-- DATA FOR ANALYSIS follows --

13. Purine-Nucleoside Phosphorylase (Xanthosine) (PUNP7), EC 2.4.2.-, 2.4.2.1
   phosphate + xanthosine ⇌ alpha-D-Ribose 1-phosphate + Xanthine  (cytosol)
   Genes: BF07_RS00780 or BF07_RS11600 or (WP_000224879.1 or WP_000283878.1)
   Rhea 27641; KEGG R02297; MetaNetX MNXR103349

14. Purine-Nucleoside Phosphorylase (Adenosine) (PUNP1), EC 2.4.2.1
   Adenosine + phosphate ⇌ Adenine + alpha-D-Ribose 1-phosphate  (cytosol)
   Genes: BF07_RS00780 or BF07_RS11600 or (WP_000224879.1 or WP_000283878.1)
   Rhea 27645; KEGG R01561; MetaNetX MNXR103343

15. Ap4A hydrolase (AP4AH), EC 3.6.1.41
   P(1),P(4)-bis(5-adenosyl) tetraphosphate(4-) + H2O → 2 ADP + 2 H+  (cytosol)
   Genes: BF07_RS24085
   MetaNetX MNXR734

16. 3, 5-Bisphosphate Nucleotidase (BPNT), EC 3.1.3.7, 3.1.3.97
   H2O + adenosine 3,5-bismonophosphate(4-) → AMP + phosphate  (cytosol)
   Genes: BF07_RS01530
   Rhea 10043; KEGG R00188; MetaNetX MNXR96321

17. 3,5-Cyclic-nucleotide 5-nucleotidohydrolase (CNNH)
   3,5-Cyclic nucleotide + H2O ⇌ Nucleoside 5-phosphate  (cytosol)
   Genes: BF07_RS08145

18. ATPcytidine 5-Phosphotransferase (CYTDK1), EC 2.7.1.213, 2.7.1.48
   ATP + Cytidine → ADP + CMP + H+  (cytosol)
   Genes: BF07_RS13345 or WP_001295424.1 or (BF07_RS09705 or WP_000808354.1)
   Rhea 24677; KEGG R00513; MetaNetX MNXR97041

19. cytidine kinase (GTP) (CYTDK2), EC 2.7.1.213, 2.7.1.48
   Cytidine + GTP → CMP + GDP + H+  (cytosol)
   Genes: BF07_RS13345 or WP_001295424.1 or (BF07_RS09705 or WP_000808354.1)
   Rhea 28165; KEGG R00517; MetaNetX MNXR97042

20. Cytidylate Kinase (CMP) (CYTK1), EC 2.7.4.14, 2.7.4.25
   ATP + CMP ⇌ ADP + CDP  (cytosol)
   Genes: WP_000125016.1 or BF07_RS19770
   Rhea 11603; KEGG R00512; MetaNetX MNXR97047

21. adenylate kinase (CTP) (ADK5)
   AMP + CTP ⇌ ADP + CDP  (cytosol)
   Genes: 868140.3.460_17.peg

22. Nucleoside-Diphosphate Kinase (ATP:CDP) (NDPK3), EC 2.7.4.6
   ATP + CDP ⇌ ADP + CTP  (cytosol)
   Genes: BF07_RS11035 or WP_000963849.1
   Rhea 25240; KEGG R00570; MetaNetX MNXR101936

23. dCTP deaminase (DCTPD2), EC 3.5.4.13
   CTP + H2O + H+ → Ammonium + UTP  (cytosol)
   Genes: WP_001234767.1 or BF07_RS13350
   MetaNetX MNXR82167

24. CTP Synthase (NH3) (CTPS1), EC 6.3.4.2
   ATP + Ammonium + UTP → ADP + CTP + 2 H+ + phosphate  (cytosol)
   Genes: BF07_RS09820 or (BF07_RS07510 or WP_000207680.1)
   Rhea 16600; KEGG R00571; MetaNetX MNXR96944

25. ribonucleoside-triphosphate reductase (CTP) (RNTR3), EC 1.17.4.2
   CTP + Reduced thioredoxin → dCTP + H2O + Oxidized thioredoxin  (cytosol)
   Genes: BF07_RS01420
   KEGG R02022; MetaNetX MNXR104076

26. adenylate kinase (dCTP) (ADK8)
   AMP + dCTP ⇌ ADP + dCDP  (cytosol)
   Genes: 868140.3.460_17.peg

27. Cytidylate Kinase (dCMP) (CYTK2), EC 2.7.4.13, 2.7.4.14, 2.7.4.25
   ATP + dCMP ⇌ ADP + dCDP  (cytosol)
   Genes: BF07_RS19770 or WP_000125016.1
   Rhea 25097; KEGG R01665; MetaNetX MNXR97053

28. Nucleoside-Diphosphate Kinase (ATP:dCDP) (NDPK7), EC 2.7.4.6
   ATP + dCDP ⇌ ADP + dCTP  (cytosol)
   Genes: BF07_RS11035 or WP_000963849.1
   Rhea 27681; KEGG R02326; MetaNetX MNXR101939

29. dCTP deaminase (DCTPD), EC 3.5.4.13
   dCTP + H2O + H+ → dUTP + Ammonium  (cytosol)
   Genes: BF07_RS13350 or WP_001234767.1
   Rhea 22683; KEGG R02325; MetaNetX MNXR97201

30. adenylate kinase (dUTP) (ADK11)
   AMP + dUTP ⇌ ADP + dUDP  (cytosol)
   Genes: 868140.3.460_17.peg

31. Nucleoside-Diphosphate Kinase (ATP:dUDP) (NDPK6), EC 2.7.4.6
   ATP + dUDP ⇌ ADP + dUTP  (cytosol)
   Genes: BF07_RS11035 or WP_000963849.1
   Rhea 28585; KEGG R02331; MetaNetX MNXR101938

32. ATP:dUMP Phosphotransferase (URIDK3), EC 3.2.1.18
   ATP + dUMP ⇌ ADP + dUDP  (cytosol)
   Genes: BF07_RS05175 or WP_001295237.1 or BF07_RS02360
   MetaNetX MNXR70065

33. UTPcytidine 5-phosphotransferase (CYTDK4), EC 2.7.1.48
   Cytidine + UTP → CMP + H+ + UDP  (cytosol)
   Genes: BF07_RS13345 or WP_001295424.1 or (WP_000808354.1 or BF07_RS09705)
   MetaNetX MNXR73672

34. Nucleoside-Diphosphate Kinase (ATP:UDP) (NDPK2), EC 2.7.4.6
   ATP + UDP ⇌ ADP + UTP  (cytosol)
   Genes: 868140.3.2919_16.peg
   Rhea 25101; KEGG R00156; MetaNetX MNXR101935

35. ribonucleoside-triphosphate reductase (UTP) (RNTR4), EC 1.17.4.2
   Reduced thioredoxin + UTP → dUTP + H2O + Oxidized thioredoxin  (cytosol)
   Genes: BF07_RS01420
   KEGG R02023; MetaNetX MNXR104079

36. Uridine triphosphate:AMP phosphotransferase (UTPATPT), EC 2.7.4.10
   AMP + UTP ⇌ ADP + UDP  (cytosol)
   Genes: 868140.3.460_17.peg
   MetaNetX MNXR73615

37. Ribonucleoside-Diphosphate Reductase (CDP) (RNDR3), EC 1.17.4.1
   CDP + Reduced thioredoxin → dCDP + H2O + Oxidized thioredoxin  (cytosol)
   Genes: BF07_RS12350 or (BF07_RS10350 and BF07_RS10340 and BF07_RS10345) or BF07_RS12355
   KEGG R02024; MetaNetX MNXR104064

38. Deoxyguanylate Kinase (dGMP:ATP) (DGK1), EC 2.7.4.12, 2.7.4.13, 2.7.4.8
   ATP + dGMP ⇌ ADP + dGDP  (cytosol)
   Genes: (WP_001295237.1 or BF07_RS05175 or BF07_RS02360) or (BF07_RS02360 or BF07_RS05175 or WP_001295237.1)
   Rhea 12700; KEGG R02090; MetaNetX MNXR97320

39. adenylate kinase (dGTP) (ADK9)
   AMP + dGTP ⇌ ADP + dGDP  (cytosol)
   Genes: 868140.3.460_17.peg

40. Nucleoside-Diphosphate Kinase (ATP:dGDP) (NDPK5), EC 2.7.4.6
   ATP + dGDP ⇌ ADP + dGTP  (cytosol)
   Genes: BF07_RS11035 or WP_000963849.1
   Rhea 27693; KEGG R01857; MetaNetX MNXR96118

41. Nucleoside triphosphate tripolyhydrolase (NTPTP1), EC 3.1.5.1
   dGTP + H2O → Deoxyguanosine + triphosphate(5-)  (cytosol)
   Genes: WP_000271620.1
   MetaNetX MNXR69563

42. adenylate kinase (Inorganic triphosphate) (ADK2), EC 2.7.4.3
   AMP + triphosphate(5-) ⇌ ADP + Diphosphate  (cytosol)
   Genes: BF07_RS22130 or WP_001313630.1
   MetaNetX MNXR480

43. Deoxyuridine Kinase (ATP:Deoxyuridine) (DURIK1), EC 2.7.1.145, 2.7.1.21
   ATP + Deoxyuridine → ADP + dUMP + H+  (cytosol)
   Genes: (WP_000068076.1 or BF07_RS18195) or WP_001173653.1
   Rhea 28209; KEGG R02099; MetaNetX MNXR97817

44. Thymidylate Synthase (TMDS), EC 2.1.1.45
   dUMP + 5,10-Methylenetetrahydrofolate → 7,8-Dihydrofolate + dTMP  (cytosol)
   Genes: 868140.3.3257_20.peg or 868140.3.4885_20.peg
   KEGG R02101; MetaNetX MNXR104889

-- DATA FOR ANALYSIS concluded --

WHAT IS REQUIRED: Exact copies are needed of the line with "ATP + Deoxyuridine" and each line after it through the end of the material above.

SOLUTION TO THIS TASK:
   ATP + Deoxyuridine → ADP + dUMP + H+  (cytosol)
   Genes: (WP_000068076.1 or BF07_RS18195) or WP_001173653.1
   Rhea 28209; KEGG R02099; MetaNetX MNXR97817

44. Thymidylate Synthase (TMDS), EC 2.1.1.45
   dUMP + 5,10-Methylenetetrahydrofolate → 7,8-Dihydrofolate + dTMP  (cytosol)
   Genes: 868140.3.3257_20.peg or 868140.3.4885_20.peg
   KEGG R02101; MetaNetX MNXR104889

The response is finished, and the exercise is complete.